Janet studied at the University of Washington and joined a local repertory company, before entering a talent contest in Seattle, where she was spotted by Bing Crosby, touring with some Paramount Studios talent scouts. The young actress and her mother headed to Hollywood with a “feature player” contract from Paramount, Crosby having convinced the studio’s power brokers that Janet Waldo was a natural talent.

She was quickly put to work in a series of small roles, playing  Harriet Hillard in Coconut Grove, then (also in 1938) in Tom Sawyer, Detective, with a young Donald O’Connor, and in Paris Honeymoon with Bing Crosby in 1939.

She appeared in a run of  westerns with Tim Holt, and by the early 1940s had become a dependable minor player, appearing with Vivien Leigh and Robert Taylor  in the wartime love story Waterloo Bridge.

Janet Waldo

 

Janet Waldo 3

She was in The Bandit Trail with Tim Holt – ABOVE

Janet Waldo 2

She was never entirely comfortable as a film actress, however, and during the war turned increasingly to the simplicity of radio. She started on Cecil B DeMille’s Lux Radio TheatRE in 1941 and proved to be a highly adaptable radio star with a flair for accents and dialects. She lent her voice to most of the popular shows of the decade, among them Big Town with Edward G Robinson, The Eddie Bracken Show and, later, Stars over Hollywood. She co-starred with Jimmy Lydon in the CBS situation comedy Young Love (1949-50), and she had a recurring role on The Adventures of Ozzie and Harriet.

 

There were television appearances, notably in I Love Lucy, and she reprised the role of Emmy Lou when The Adventures of Ozzie and Harriet transferred from radio to television in the mid-1950s. She was also for a time a regular on The Andy Griffith Show.

Nevertheless, voicing cartoons would be where she was happiest, as she discovered in 1962, when she was hired by Joe Barbera for The Jetsons.

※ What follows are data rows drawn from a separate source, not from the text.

Reaction sequence 91:
(1) D-Galactose <=> alpha-D-Galactose (R10619, EC 5.1.3.3). Catalysed by aldose 1-epimerase: PanNE5_20120.
(2) alpha-D-Galactose <=> alpha-D-Galactose 1-phosphate. Reaction R01092. No gene of this genome is placed on this step.
(3) alpha-D-Galactose 1-phosphate + UDP-glucose <=> UDP-alpha-D-galactose + D-Glucose 1-phosphate. Reaction R00955. No gene of this genome is placed on this step.
(4) UDP-alpha-D-galactose <=> UDP-glucose. UDP-glucose <=> UDP-alpha-D-galactose (R00291, EC 5.1.3.2). Catalysed by UDP-glucose 4-epimerase: PanNE5_01110.

Reaction sequence 92:
(1) Sedoheptulose 7-phosphate <=> D-glycero-alpha-D-manno-Heptose 7-phosphate (R09769, EC 5.3.1.28). Catalysed by D-sedoheptulose 7-phosphate isomerase: gmhA.
(2) D-glycero-alpha-D-manno-Heptose 7-phosphate <=> D-glycero-alpha-D-manno-Heptose 1,7-bisphosphate. Reaction R09770. No gene of this genome is placed on this step.
(3) D-glycero-alpha-D-manno-Heptose 1,7-bisphosphate <=> D-glycero-alpha-D-manno-Heptose 1-phosphate. D-glycero-alpha-D-manno-Heptose 1,7-bisphosphate + H2O <=> D-glycero-alpha-D-manno-Heptose 1-phosphate + Orthophosphate (R09771, EC 3.1.3.83). Catalysed by D-glycero-D-manno-heptose 1,7-bisphosphate phosphatase: PanNE5_20740.
(4) D-glycero-alpha-D-manno-Heptose 1-phosphate <=> GDP-D-glycero-alpha-D-manno-heptose. Reaction R09772. No gene of this genome is placed on this step.

Further reactions:
- (25R)-3alpha,7alpha,12alpha-Trihydroxy-5beta-cholestan-26-oyl-CoA <=> (25S)-3alpha,7alpha,12alpha-Trihydroxy-5beta-cholestan-26-oyl-CoA (R08734, EC 5.1.99.4). Catalysed by alpha-methylacyl-CoA racemase: PanNE5_43280.
- (25R)-3alpha,7alpha-Dihydroxy-5beta-cholestanoyl-CoA <=> (25S)-3alpha,7alpha-Dihydroxy-5beta-cholestanoyl-CoA (R08739, EC 5.1.99.4). Catalysed by alpha-methylacyl-CoA racemase: PanNE5_43280.
- 3-Oxopropanoate <=> 3-Hydroxypropanoate. 3-Hydroxypropanoate + NADP+ <=> 3-Oxopropanoate + NADPH + H+ (R09289, EC 1.1.1.-). Catalysed by 3-hydroxypropanoate dehydrogenase: rutE (PanNE5_42850).
- 3-Hydroxypropionyl-CoA <=> Propenoyl-CoA. 3-Hydroxypropionyl-CoA <=> Propenoyl-CoA + H2O (R03045, EC 4.2.1.17). Catalysed by enoyl-CoA hydratase: paaF.
- 3-Oxo-OPC8-CoA <=> OPC6-CoA. OPC6-CoA + Acetyl-CoA <=> CoA + 3-Oxo-OPC8-CoA (R07891, EC 2.3.1.16). Catalysed by acetyl-CoA acyltransferase: PanNE5_05990.
- 3-Oxo-OPC6-CoA <=> OPC4-CoA. OPC4-CoA + Acetyl-CoA <=> CoA + 3-Oxo-OPC6-CoA (R07895, EC 2.3.1.16). Catalysed by acetyl-CoA acyltransferase: PanNE5_05990.
- 3-Oxo-OPC4-CoA <=> (+)-7-Isojasmonic acid CoA. (+)-7-Isojasmonic acid CoA + Acetyl-CoA <=> CoA + 3-Oxo-OPC4-CoA (R07899, EC 2.3.1.16). Catalysed by acetyl-CoA acyltransferase: PanNE5_05990.
- Acetoacetyl-CoA <=> (R)-3-Hydroxybutanoyl-CoA. (R)-3-Hydroxybutanoyl-CoA + NADP+ <=> Acetoacetyl-CoA + NADPH + H+ (R01977, EC 1.1.1.36). Catalysed by acetoacetyl-CoA reductase: phbB-1 (PanNE5_33770), phbB-2 (PanNE5_35500).
- 2-Oxoglutarate <=> L-Glutamate. L-Glutamate + NADP+ + H2O <=> 2-Oxoglutarate + Ammonia + NADPH + H+ (R00248, EC 1.4.1.13, 1.4.1.3). Catalysed by glutamate dehydrogenase (NAD(P)+): gdhA (PanNE5_05930); glutamate synthase (NADPH) large chain: gltB (PanNE5_18030); glutamate synthase (NADPH) small chain: gltD (PanNE5_18040).
- D-Erythrose 4-phosphate + Glycerone phosphate <=> Sedoheptulose 1,7-bisphosphate. Sedoheptulose 1,7-bisphosphate <=> Glycerone phosphate + D-Erythrose 4-phosphate (R01829, EC 4.1.2.13). Catalysed by fructose-bisphosphate aldolase, class II: cbbA.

She went on to appear in dozens of animated series: she had a two-year run in The Flintstones, and was in episodes of The Fantastic Four, The Addams Family, Yogi Bear, The Scooby-Doo Show, Alvin and the Chipmunks and The Smurfs.

One of her final roles was in 1998 in the hugely popular adult animated TV series King of the Hill, in which she guest starred as Mrs Tobbis in one episode.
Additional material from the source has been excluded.